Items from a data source
^^^^

31. 2-Oxo-4-methyl-3-carboxypentanoate decarboxylation, EC 1.1.1.85
   (2S)-2-Isopropyl-3-oxosuccinate → CO2, carbon dioxide + H+, proton + 4-Methyl-2-oxopentanoate  (chloroplast)
   Genes: TAV2_LOCUS20462 or lcl_OU466862.2_prot_CAH2072784.1_2912

32. (R)-2,3-Dihydroxy-3-methylbutanoate:NADP+ oxidoreductase (isomerizing), EC 1.1.1.86
   NADP+ + (R)-2,3-dihydroxy-3-methylbutanoate ⇌ NADPH + H+, proton + 3-Hydroxy-3-methyl-2-oxobutanoic acid  (chloroplast)
   Genes: TAV2_LOCUS17312 or lcl_OU466861.1_prot_CAH2063656.1_364

33. 2-oxoadipate dehydrogenase complex, EC 1.2.1.-
   NAD+ + CoA + 3 H+, proton + 2-Oxoadipate → NADH + CO2, carbon dioxide + Glutaryl-CoA  (chloroplast)
   Genes: lcl_OU466857.2_prot_CAH2035493.1_1404 or lcl_OU466857.2_prot_CAH2037384.1_2654 or lcl_OU466857.2_prot_CAH2038032.1_2976 or lcl_OU466857.2_prot_CAH2038430.1_3276 or lcl_OU466858.1_prot_CAH2045351.1_1298 or lcl_OU466858.1_prot_CAH2047254.1_2458 or lcl_OU466861.1_prot_CAH2067321.1_2645 or lcl_OU466861.1_prot_CAH2067905.1_3019
   Note: Imported from aragem model, gpr from Uniprot

34. 4-methyl-2-oxopentanoate:NAD+ oxidoreductase (CoA-mehtylpropanoylating), EC 1.2.1.25
   NAD+ + CoA + 4-Methyl-2-oxopentanoate → NADH + CO2, carbon dioxide + 3-Methylbutanoyl-CoA  (chloroplast)
   Genes: Potri.T029700 or Potri.010G011300 or Potri.005G185400 or Potri.008G219650 or Potri.008G219700 or Potri.005G064000 or Potri.008G100800
   Note: Evidence and GPR from Uniprot or BRENDA

35. citrate hydroxymutase, EC 4.2.1.3
   Citrate ⇌ Isocitrate  (chloroplast)
   Genes: TAV2_LOCUS10536 or lcl_OU466859.2_prot_CAH2052212.1_772

36. (2R,3S)-3-isopropylmalate hydro-lyase (2-isopropylmaleate-forming), EC 4.2.1.33
   (2R,3S)-3-Isopropylmalate ⇌ alpha-Isopropylmalate  (chloroplast)
   Genes: At2g43090 and At4g13430

37. (R)-2,3-Dihydroxy-3-methylpentanoate hydro-lyase, EC 4.2.1.9
   (R)-2,3-Dihydroxy-3-methylpentanoate → H2O, water + (S)-3-Methyl-2-oxopentanoic acid  (chloroplast)
   Genes: TAV2_LOCUS10062 or lcl_OU466859.2_prot_CAH2052802.1_1067

38. (2R,3S)-3-isopropylmalate:NAD+ oxidoreductase, EC 1.1.1.85
   NAD+ + (2R,3S)-3-Isopropylmalate → NADH + CO2, carbon dioxide + 4-Methyl-2-oxopentanoate  (chloroplast)
   Genes: TAV2_LOCUS20462 or lcl_OU466862.2_prot_CAH2072784.1_2912

39. 2-(3'-methylthio)hexylmalate hydroxymutase, EC 4.2.1.170
   2-(6'-Methylthio)hexylmalic acid → 3-(6'-Methylthio)hexylmalic acid  (chloroplast)
   Genes: lcl_OU466860.2_prot_CAH2058258.1_432
   Note: Imported from aragem model, gpr from Uniprot

40. 2-(3'-methylthio)butylmalate hydroxymutase, EC 4.2.1.170
   2-(4'-Methylthio)butylmalic acid → 3-(4'-Methylthio)butylmalic acid  (chloroplast)
   Genes: lcl_OU466860.2_prot_CAH2058258.1_432
   Note: Imported from aragem model, gpr from Uniprot

41. 2-(3'-methylthio)heptylmalate hydroxymutase, EC 4.2.1.170
   2-(7'-Methylthio)heptylmalic acid → 3-(7'-Methylthio)heptylmalic acid  (chloroplast)
   Genes: lcl_OU466860.2_prot_CAH2058258.1_432
   Note: Imported from aragem model, gpr from Uniprot

42. 2-(3'-methylthio)propylmalate hydroxymutase, EC 4.2.1.170
   2-(3'-Methylthio)propylmalic acid → 3-(3'-Methylthio)propylmalic acid  (chloroplast)
   Genes: lcl_OU466860.2_prot_CAH2058258.1_432
   Note: Imported from aragem model, gpr from Uniprot

43. 2-(3'-methylthio)pentylmalate hydroxymutase, EC 4.2.1.170
   2-(5'-Methylthio)pentylmalic acid → 3-(5'-Methylthio)pentylmalic acid  (chloroplast)
   Genes: lcl_OU466860.2_prot_CAH2058258.1_432
   Note: Imported from aragem model, gpr from Uniprot

44. tetrahomomethionine:2-oxo-acid aminotransferase, EC 2.6.1.-
   2-Oxo-8-methylthiooctanoic acid + L-Amino acid → 2-Oxo acid + Tetrahomomethionine  (chloroplast)
   Genes: lcl_OU466857.2_prot_CAH2038418.1_3264 or lcl_OU466858.1_prot_CAH2043290.1_157 or lcl_OU466859.2_prot_CAH2051421.1_320 or lcl_OU466860.2_prot_CAH2060218.1_1776 or lcl_OU466861.1_prot_CAH2064607.1_1090 or lcl_OU466862.2_prot_CAH2072353.1_2481 or lcl_OU466862.2_prot_CAH2073037.1_3102
   Note: Imported from aragem model, gpr from Uniprot

45. L-methionine:2-oxo-acid aminotransferase, EC 2.6.1.88
   L-Methionine + 2-Oxo acid → L-Amino acid + 4-Methylthio-2-oxobutanoic acid  (chloroplast)
   Genes: TAV2_LOCUS1873 or lcl_OU466858.1_prot_CAH2043290.1_157 or lcl_OU466861.1_prot_CAH2064607.1_1090
   Note: Evidence and GPR from Uniprot or BRENDA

^^^^

EXERCISE OBJECTIVE: Beginning at the line with "2-(6'-Methylthio)hexylmalic acid →" and ending at the line with "44. tetrahomomethionine:2-oxo-acid aminotransferase, EC", reproduce each line of the data above exactly, and add no other lines.

TASK SOLUTION:
   2-(6'-Methylthio)hexylmalic acid → 3-(6'-Methylthio)hexylmalic acid  (chloroplast)
   Genes: lcl_OU466860.2_prot_CAH2058258.1_432
   Note: Imported from aragem model, gpr from Uniprot

40. 2-(3'-methylthio)butylmalate hydroxymutase, EC 4.2.1.170
   2-(4'-Methylthio)butylmalic acid → 3-(4'-Methylthio)butylmalic acid  (chloroplast)
   Genes: lcl_OU466860.2_prot_CAH2058258.1_432
   Note: Imported from aragem model, gpr from Uniprot

41. 2-(3'-methylthio)heptylmalate hydroxymutase, EC 4.2.1.170
   2-(7'-Methylthio)heptylmalic acid → 3-(7'-Methylthio)heptylmalic acid  (chloroplast)
   Genes: lcl_OU466860.2_prot_CAH2058258.1_432
   Note: Imported from aragem model, gpr from Uniprot

42. 2-(3'-methylthio)propylmalate hydroxymutase, EC 4.2.1.170
   2-(3'-Methylthio)propylmalic acid → 3-(3'-Methylthio)propylmalic acid  (chloroplast)
   Genes: lcl_OU466860.2_prot_CAH2058258.1_432
   Note: Imported from aragem model, gpr from Uniprot

43. 2-(3'-methylthio)pentylmalate hydroxymutase, EC 4.2.1.170
   2-(5'-Methylthio)pentylmalic acid → 3-(5'-Methylthio)pentylmalic acid  (chloroplast)
   Genes: lcl_OU466860.2_prot_CAH2058258.1_432
   Note: Imported from aragem model, gpr from Uniprot

44. tetrahomomethionine:2-oxo-acid aminotransferase, EC 2.6.1.-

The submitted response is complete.